Reading from a text filehandle (no binmode) converts CRLF to "\n" on
input, and printinf to a text filehandle will convert "\n" into CRLF.
binmode prevents that conversion, leaving you with a "Unix text file".
 
J

Jim Monty

Michael said:
I too once looked into ways to have Perl generate text files in
something other than the native platform format. IIRC, binmode() worked
for some situations but wasn't flexible enough for the general case. I
finally decided that it was better to either

a) post-process the files, or
b) use an FTP client to transfer them in ASCII mode

In fact, that's what I've been doing in this case: post-processing the
file.

C:\>perl ScriptThatUsesXMLWriter.pl Input.csv | tr -d "\r" >Output.xml

But now I'd like to be able to hand the Perl script to someone who will
have ActivePerl, but not necessarily tr (Cygwin or MKS Toolkit). Using
binmode() would work splendidly if I were controlling STDOUT, but I'm
not: XML::Writer is. (I explained this in a second follow-up post.)
Jim Monty
 
S

Shawn Corey

Jim said:
In fact, that's what I've been doing in this case: post-processing the
file.

C:\>perl ScriptThatUsesXMLWriter.pl Input.csv | tr -d "\r" >Output.xml
#/usr/bin/perl

use strict;
use warnings;

close STDOUT;
open STDOUT, "| tr -d \"\\r\"" or die $!;

....

close STDOUT or die $!; # flush last buffer

__END__

--- Shawn
 
M

Michael Carman

Jim said:
In fact, that's what I've been doing in this case: post-processing
the file.

C:\>perl ScriptThatUsesXMLWriter.pl Input.csv | tr -d "\r" Output.xml

But now I'd like to be able to hand the Perl script to someone who
will have ActivePerl, but not necessarily tr (Cygwin or MKS Toolkit).

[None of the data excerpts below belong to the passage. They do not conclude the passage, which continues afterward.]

SNR73 (SGD:S000007307)
Organism: Saccharomyces cerevisiae S288C
Type: Gene Ontology causal activity model

Annotated activities:
- SNR73 acts in rRNA methylation [mutant phenotype: PMID 9891049]
- SNR73 has rRNA 2'-O-ribose methylation guide activity [mutant phenotype: PMID 9891049]
Other statements:
- SNR73 (located in nucleolus) [curator inference: PMID 10024243]
- SNR73 (part of box C/D methylation guide snoRNP complex) [curator inference: PMID 10024243]
Prephenate dehydrogenase [NADP+] (TYR1, YBR166C, UniProt P20049); also called PRDH

Organism: Saccharomyces cerevisiae S288C
EC: 1.3.1.13
General function: Involved in oxidoreductase activity
Specific function: Prephenate + NADP(+) = 4-hydroxyphenylpyruvate + CO(2) + NADPH

Reactions:
Prephenate + NADP => NADPH + Carbon dioxide + (4-hydroxyphenyl)pyruvic acid
NADP + Prephenate => Carbon dioxide + (4-hydroxyphenyl)pyruvic acid + NADPH

Pathways:
Tyrosine metabolism (PW002441); Phenylalanine, tyrosine and tryptophan biosynthesis (ec00400); Tyrosine metabolism (ec00350)

Metabolites:
NAD; NADH; 4-Hydroxyphenylpyruvic acid; Prephenate; NAD(+); NADPH; NADP; Carbon dioxide; (4-hydroxyphenyl)pyruvic acid

Gene Ontology:
Function: oxidoreductase activity; oxidoreductase activity, acting on the CH-CH group of donors; oxidoreductase activity, acting on the CH-CH group of donors, NAD or NADP as acceptor; prephenate dehydrogenase (NADP+) activity; catalytic activity
Process: cellular amino acid metabolic process; aromatic amino acid family metabolic process; tyrosine metabolic process; tyrosine biosynthetic process; metabolic process; cellular metabolic process; cellular amino acid and derivative metabolic process

References:
PMID 7813418, PMID 14562106, PMID 2697638
MNXR153700: sn-glycerol-3-phosphoserine transport via ABC system (periplasm)

Reaction: H(+) [side 1] + ADP [side 1] + sn-glycero-3-phospho-L-serine [side 1] + phosphate [side 1] = ATP [side 1] + sn-glycero-3-phospho-L-serine [side 2] + H2O [side 1]
Mass and charge balanced. Transport between compartments.
Compounds:
- H(+) (MNXM1; mnx:PROTON), H, charge 1, SMILES [H+]
- ADP (MNXM40333; chebi:456216), C10H12N5O10P2, charge -3, SMILES NC1=NC=NC2=C1N=CN2[C@@H]1O[C@H](COP(=O)([O-])OP(=O)([O-])[O-])[C@@H](O)[C@H]1O
- sn-glycero-3-phospho-L-serine (MNXM741695; chebi:64765), C6H13NO8P, charge -1, SMILES [NH3+][C@@H](COP(=O)([O-])OC[C@H](O)CO)C(=O)[O-]
- phosphate (MNXM9; chebi:43474), HO4P, charge -2, SMILES [H]OP(=O)([O-])[O-]
- ATP (MNXM3; chebi:30616), C10H12N5O13P3, charge -4, SMILES NC1=NC=NC2=C1N=CN2[C@@H]1O[C@H](COP(=O)([O-])OP(=O)([O-])OP(=O)([O-])[O-])[C@@H](O)[C@H]1O
- H2O (WATER; mnx:WATER), H2O, charge 0, SMILES [H]O[H]

The same reaction in each source database:
- ModelSEED rxn08565 (sn-glycerol-3-phosphoserine transport via ABC system (periplasm); G3PSabcpp; sn-glycerol-3-phosphoserine transport via ABC system): H2O [inside] + ATP [inside] + Glycerophosphoserine [outside] = ADP [inside] + Phosphate [inside] + H+ [inside] + Glycerophosphoserine [inside]
A human disease entry

Genes
* (PPH1) BMPR2 (bone morphogenetic protein receptor type 2)
* (PPH2) SMAD9 (SMAD family member 9)
* (PPH3) CAV1 (caveolin 1)
* (PPH4) KCNK3 (potassium two pore domain channel subfamily K member 3)
* (PPH5) ATP13A3 (ATPase 13A3)
* (PPH6) CAPNS1 (calpain small subunit 1)
* (PPH7) SOX17 (SRY-box transcription factor 17)

Pathways
* TGF-beta signaling pathway (hsa04350)

Networks
* TGFB signaling (nt06507)

Drugs
* Nitric oxide

Name of this disease: Primary pulmonary hypertension
KEGG disease H01619
Category: Cardiovascular disease

Primary pulmonary hypertension (PPH) is a progressive disorder characterised by raised pulmonary-artery pressures with pathological changes in precapillary pulmonary arteries.

Parent group
* Pulmonary arterial hypertension

Classification
* Human diseases in ICD-11 classification > 11 Diseases of the circulatory system > Pulmonary heart disease or diseases of pulmonary circulation > BB01  Pulmonary hypertension
* Pathway-based classification of diseases > Signal transduction > nt06507  TGFB signaling

Cross-references
* ICD-11: BB01
* MeSH: D065627
* OMIM: 178600 615342 615343 615344 265400 620777 621248

References
* Gaine SP and Rubin LJ. Primary pulmonary hypertension. Lancet 352:719-25 (1998) PMID:9729004
* Runo JR and Loyd JE. Primary pulmonary hypertension. Lancet 361:1533-44 (2003) PMID:12737878 [PPH1]
* Rudarakanchana N and Morrell NW. Primary pulmonary hypertension: molecular basis and potential for therapy. Expert Rev Mol Med 6:1-15 (2004) PMID:15005857 [description, gene, pathogen]
* Eddahibi S et al. Pathobiology of pulmonary arterial hypertension. Eur Respir J 20:1559-72 (2002) doi:10.1183/09031936.02.00081302
* Shintani M et al. A new nonsense mutation of SMAD8 associated with pulmonary arterial hypertension. J Med Genet 46:331-7 (2009) PMID:19211612 [PPH2]
* Austin ED et al. Whole exome sequencing to identify a novel gene (caveolin-1) associated with human pulmonary arterial hypertension. Circ Cardiovasc Genet 5:336-43 (2012) PMID:22474227 [PPH3]
* Ma L et al. A novel channelopathy in pulmonary arterial hypertension. N Engl J Med 369:351-361 (2013) PMID:23883380 [PPH4]
* Barozzi C et al. A Combined Targeted and Whole Exome Sequencing Approach Identified Novel Candidate Genes Involved in Heritable Pulmonary Arterial Hypertension. Sci Rep 9:753 (2019) PMID:30679663 [PPH5]
* Postma AV et al. Biallelic variants in the calpain regulatory subunit CAPNS1 cause pulmonary arterial hypertension. Genet Med Open 1:100811 (2023) PMID:38230350 [PPH6]
* Wang TM et al. SOX17 Loss-of-Function Mutation Underlying Familial Pulmonary Arterial Hypertension. Int Heart J 62:566-574 (2021) PMID:33952808 [PPH7]
Schematic depicting a hypothetical HMEJ pathway
Gene editing and CRISPR-dependent homology-mediated end joining. Brian L. Ruis, et al. Exp Mol Med. 2025 Jul;57(7). PMC12322213, F4

A donor DNA within a plasmid (dashed lines) contains short (~40 bp) homology arms on the left (blue box, L) and the right (green box, R) of the new genetic information to be incorporated into the chromosome (yellow box, D). Bottom: the chromosomal target region is shown. The sites of CRISPR cleavage are denoted with red arrowheads. Step 1: two CRISPR cuts liberate a linear dsDNA donor, which has short nonhomology at either end (red lines). A third CRISPR-mediated DSB is also introduced on the chromosome at the site where the genetic modification is desired. Step 2: the ends (four in total) of the donor DNA and the chromosome are resected, exposing the regions of homology in ssDNA form. Step 3: in a RAD52-dependent process, the ends are annealed together. Step 4: the flaps are trimmed away. Step 5: the residual gaps are filled in, and the nicks are ligated. This results in the incorporation of the new genetic information (D) onto the chromosome at the desired location in a nonmutagenic, seamless fashion. Note that the similarities between SSA (Fig. 3) and this putative HMEJ mechanism are compelling
Reaction class: C1x-C8x:*-*:C1y+C5x-C8y+C8y; C1x-C8x:*-*:C1y+C8y-C8y+C8y; C1y-C8y:*-*:C1x+C1x+O1a-C8x+C8x+O1a; C5x-C8y:*-*:C1x+C8y+O5x-C8x+C8y+O1a
KEGG reaction class RC00802 (atom-type changes at the reaction centre, the different atoms and the matched atoms)

[Substrate-product pairs]
- Scytalone / 1,3,6,8-Naphthalenetetrol
- 1,3,8-Naphthalenertriol / Vermelone

[Reactions]
- Scytalone + NADP+ <=> 1,3,6,8-Naphthalenetetrol + NADPH + H+ (R02906)
- Vermelone + NADP+ <=> 1,3,8-Naphthalenertriol + NADPH + H+ (R03322)

[Orthologs]
- tetrahydroxynaphthalene reductase [EC:1.1.1.252] (K17739)
WWP1 (NEDD4-like E3 ubiquitin-protein ligase WWP1) up-regulates the activity of TP53 by ubiquitination.
  Evidence (PMID 16924229; Homo sapiens): Unlike other E3 ligases, WWP1 increases p53 stability; inhibition of WWP1 expression or expression of a ligase-mutant form results in decreased p53 expression. WWP1 associates with p53 and induces p53 ubiquitylation.

PLK1 (Serine/threonine-protein kinase PLK1) down-regulates TP53 (indirect).
  Evidence (PMID 19473992; Homo sapiens): Plk1-mediated phosphorylation of topors regulates p53 stability. Herein, we have identified topoisomerase i-binding protein (topors), a p53-binding protein, as a plk1 target. We show that plk1 phosphorylates topors on ser(718) in vivo. Significantly, expression of a plk1-unphosphorylatable topors mutant (s718a) leads to a dramatic accumulation of p53 through inhibition of p53 degradation. Topors is an ubiquitin and small ubiquitin-like modifier ubiquitin-protein isopeptide ligase (sumo e3) ligase. Plk1-mediated phosphorylation of topors inhibits topors-mediated sumoylation of p53, whereas p53 ubiquitination is enhanced, leading to p53 degradation.

RPS6KA4 (Ribosomal protein S6 kinase alpha-4) down-regulates TP53 (indirect).
  Evidence (PMID 19797274; Homo sapiens): Mitogen- and stress-activated kinase 2 (msk2) inhibits the transcription factor p53, and we investigate here the mechanisms underlying this inhibition. In the absence of stress stimuli, msk2 selectively suppressed the expression of a subset of p53 target genes.Msk2 can also control the the transcriptional activity of p53 in a kinase-indipendent mannermsk2 can also control the the transcriptional activity of p53 in a kinase-indipendent manner

ARMC10 (Armadillo repeat-containing protein 10) down-regulates the activity of TP53 by binding.
  Evidence (PMID 17904127; Homo sapiens, SAOS-2 cell, BEL-7404 cell): Co-immunoprecipitation and GST pull-down assays have demonstrated that SVH-B directly interacts with p53. In both BEL-7404 cells and p53-null Saos-2 cells transfected with a temperature-sensitive mutant of p53, V143A, ectopically expressed SVH-B suppresses the transcriptional activity of p53, and suppression of SVH by RNA interference increases the transcriptional activity of p53. Our results suggested the function of SVH-B in accelerating growth and inhibition of apoptosis is related to its inhibitory binding to p53.

CBFbeta-MYH11 (fusion protein) down-regulates the activity of TP53 by binding.
  Evidence (PMID 26387755; Mus musculus, 32D cell): Here, we show that p53 activity is inhibited in inv(16)+ AML LSCs via interactions with the CBFβ-SMMHC (CM) fusion protein and histone deacetylase 8 (HDAC8).Altogether, these results indicate that CM fusion protein binds to p53 and impairs acetylation and activation of p53.

SIN3B (Paired amphipathic helix protein Sin3b) down-regulates the activity of TP53 by binding.
  Evidence (PMID 26181367; Homo sapiens, HCT-116 cell): The present study shows that under bleomycin-induced stress, expression of Sin3B gets up-regulated and it gets recruited by p53 at its target promoters. Knockdown of Sin3B leads to impaired negative regulation of p53 target genes and thus exemplifies Sin3B as a critical player in down-regulation of p53 subset target genes.

4-(2,6-dichlorobenzamido)-N-(piperidin-4-yl)-pyrazole-3-carboxamide (chemical) down-regulates TP53 by chemical inhibition.
  Evidence (Other; Homo sapiens; Selleck)

seliciclib (chemical) down-regulates TP53 by chemical inhibition.
  Evidence (Other; Homo sapiens; Selleck)

HDAC8 (Histone deacetylase 8) down-regulates the activity of TP53 by deacetylation.
  Evidence (PMID 26387755; Mus musculus, 32D cell): HDAC8 mediates CM-induced deacetylation of p53.Collectively, these results indicate that although binding to p53 and HDAC8 occurs through distinct regions of the CM protein, simultaneous interaction with HDAC8 and p53 is required for aberrant deacetylation and inactivation of p53.

SIRT1 (NAD-dependent protein deacetylase sirtuin-1) destabilizes TP53 by deacetylation.
  Evidence (PMID 25280219; Homo sapiens): SIRT1 overexpression was associated with down-modulation of p53 activity in FLT3-ITD AML CD34+ cells. SIRT1 can negatively regulate p53 by deacetylating several lysine sites

SIRT1 (NAD-dependent protein deacetylase sirtuin-1) down-regulates TP53 by deacetylation at Lys382 (QSTSRHKkLMFKTEG).
  Evidence (PMID 19047049; Homo sapiens, breast cancer cell): Sirt1 has been shown to regulate cell fate in part by deacetylating the p53 protein at lysine 382 and inhibiting p53-mediated transcriptional activation and apoptosis.

SIRT7 (NAD-dependent protein deacetylase sirtuin-7) down-regulates TP53 by deacetylation.
  Evidence (PMID 18239138; Homo sapiens): We found that sirt7 interacts with p53 and efficiently deacetylates p53 in vitro, which corresponds to hyperacetylation of p53 in vivo.

CDC14A (Dual specificity protein phosphatase CDC14A) down-regulates the activity of TP53 by dephosphorylation at Ser315 (LPNNTSSsPQPKKKP).
  Evidence (PMID 10644693; Homo sapiens): The human Cdc14 phosphatases interact with and dephosphorylate the tumor suppressor protein p53 . Furthermore, the hCdc14 phosphatases were found to dephosphorylate p53 specifically at the p34Cdc2/clb phosphorylation site (p53-phosphor-Ser315) Earlier studies showed that Ser315 phosphorylation increases the sequence-specific DNA binding capacity of p53, suggesting that Ser315 phosphorylation is an activating modification

CDC14B (Dual specificity protein phosphatase CDC14B) down-regulates the activity of TP53 by dephosphorylation at Ser315 (LPNNTSSsPQPKKKP).
  Evidence (PMID 10644693; Homo sapiens): The human Cdc14 phosphatases interact with and dephosphorylate the tumor suppressor protein p53 . Furthermore, the hCdc14 phosphatases were found to dephosphorylate p53 specifically at the p34Cdc2/clb phosphorylation site (p53-phosphor-Ser315) Earlier studies showed that Ser315 phosphorylation increases the sequence-specific DNA binding capacity of p53, suggesting that Ser315 phosphorylation is an activating modification

DUSP26 (Dual specificity protein phosphatase 26) down-regulates TP53 by dephosphorylation at Ser37 (NVLSPLPsQAMDDLM), Ser20 (PLSQETFsDLWKLLP).
  Evidence (PMID 20562916; Homo sapiens): We found that dusp26 promotes the resistance of human neuroblastoma to doxorubicin-induced apoptosis by acting as a p53 phosphatase to downregulate p53 tumor suppressor function in neuroblastoma cells. / we found that dusp26 binds to p53 and dephosphorylates p53 at ser20 and ser37.

DUSP26 (Dual specificity protein phosphatase 26) down-regulates the activity of TP53 by dephosphorylation at Ser37 (NVLSPLPsQAMDDLM), Ser20 (PLSQETFsDLWKLLP).
  Evidence (PMID 20562916; Homo sapiens): Dual-specificity phosphatase 26 is a novel p53 phosphatase and inhibits p53 tumor suppressor functions in human neuroblastoma Inhibiting DUSP26 expression in the IMR-32 neuroblastoma cell line enhanced doxorubicin-induced p53 phosphorylation at Ser20 and Ser37, p21, Puma, Bax expression as well as apoptosis
TGFB and BMP receptors and their signaling pathways
Emerging role of BMPs/BMPR2 signaling pathway in treatment for pulmonary fibrosis. Qinmao Ye, et al. Biomed Pharmacother. 2024 Aug 23;178(NA). PMC11364484, F2

BMP type I receptors have 4 subtypes including ALK1 (ACVRL1), ALK2 (ACVR1), ALK3 (BMPR1A) and ALK6 (BMPR1B); type II receptors consist of ACVR2A (ActRIIA), ACVR2B (ActRIIB) and BMPR2B (BMPR2). TGF-β signaling pathway plays a pro-fibrotic role to promote the α-smooth muscle actin (SMA), fibronectin (FN), and collagen expression; while BMP signaling pathway indicates the anti-fibrotic function

Candidate Homo sapiens genes, from OCR of the figure and alias matching: SMAD2, SMAD3, ACVR2A, ACVRL1, BMPR2, BMPR1A, BMPR1B, SMAD5, SMAD1, SMAD4, ID1, ID2
LACS7 (Long chain acyl-CoA synthetase 7, peroxisomal, Q8LKS5), Arabidopsis thaliana
============================================================

Lipid metabolism enzyme curated in SwissLipids (SLP:000001940). Curated reactions: 7.

1. ATP + (9Z)-octadecenoate + CoA => (9Z)-octadecenoyl-CoA + diphosphate + AMP (RHEA:33608)
2. ATP + CoA + (9Z,12Z)-octadecadienoate => AMP + diphosphate + (9Z,12Z)-octadecadienoyl-CoA (RHEA:33652)
3. (9Z,12Z,15Z)-octadecatrienoate + ATP + CoA => diphosphate + (9Z,12Z,15Z)-octadecatrienoyl-CoA + AMP (RHEA:44937)
4. ATP + CoA + tetradecanoate => AMP + diphosphate + tetradecanoyl-CoA (RHEA:33620)
5. CoA + ATP + hexadecanoate => hexadecanoyl-CoA + diphosphate + AMP (RHEA:30752)
6. decanoate + ATP + CoA => decanoyl-CoA + diphosphate + AMP (RHEA:33628)
7. dodecanoate + ATP + CoA => dodecanoyl-CoA + diphosphate + AMP (RHEA:33624)
Comparative Transcriptomic Analysis on White and Blue Flowers of Platycodon grandiflorus to Elucidate Genes Involved in the Biosynthesis of Anthocyanins
Comparative Transcriptomic Analysis on White and Blue Flowers of Platycodon grandiflorus to Elucidate Genes Involved in the Biosynthesis of Anthocyanins. Yanping Lv, et al. Iran J Biotechnol. 2021 Jul;19(3):e2811-e2811. PMC8590723, F4

Proposed platyconin biosynthetic pathway in P. grandiflorus. A) Dotted arrows indicated multistep reactions. Enzymes responsible for the conversion of certain substrate were enumerated next to the respective arrow. B) Chemical structures of cyanidin and pelargonidin to show hydroxyl group(s) bonded to B ring of flavonoids, compared with delphinidin.
Defb1: innate immunity interactions
Curated in InnateDB. Organism: Mus musculus.

Cleavage reaction involving MMP7 and Defb1 (cleavage reaction; MMP7 as enzyme, Defb1 as enzyme target). protease assay, PMID 19181662
TGIF-interacting ubiquitin ligase 1 (gene WWP1, UniProt Q9H0M0, HMDBP09262)

Organism: Homo sapiens
Type: enzyme
EC: 2.3.2.26
General function: Involved in acid-amino acid ligase activity
Domains: C2 (PF00168), HECT (PF00632), WW (PF00397)

Associated metabolites:
Adenosine monophosphate; Pyrophosphate; Adenosine triphosphate; Phosphate; TGF-beta

Gene Ontology:
Component: intracellular; cell part
Function: acid-amino acid ligase activity; ligase activity, forming carbon-nitrogen bonds; protein binding; ligase activity; binding; catalytic activity
Process: metabolic process; macromolecule metabolic process; macromolecule modification; protein modification process

References:
PMID 15359284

So write a trivial Perl utility to do it and give it to the user along
with your script:

#!/usr/bin/perl -w
binmode(STDIN);
binmode(STDOUT);
while (<STDIN>) {
s/\015\012/\012/;
print;
}

[apologies if the formatting is poor, google groups seems to strip what
it deems to be extraneous whitespace.]

Then you can run

c:\>perl xmlscript.pl input.csv | perl tr.pl > output.xml

or, after using pl2bat on the translator:

c:\>perl xmlscript.pl input.csv | tr.bat > output.xml

It's not ideal (it would be nicer if you could hide that detail inside
your main script) but it's functional.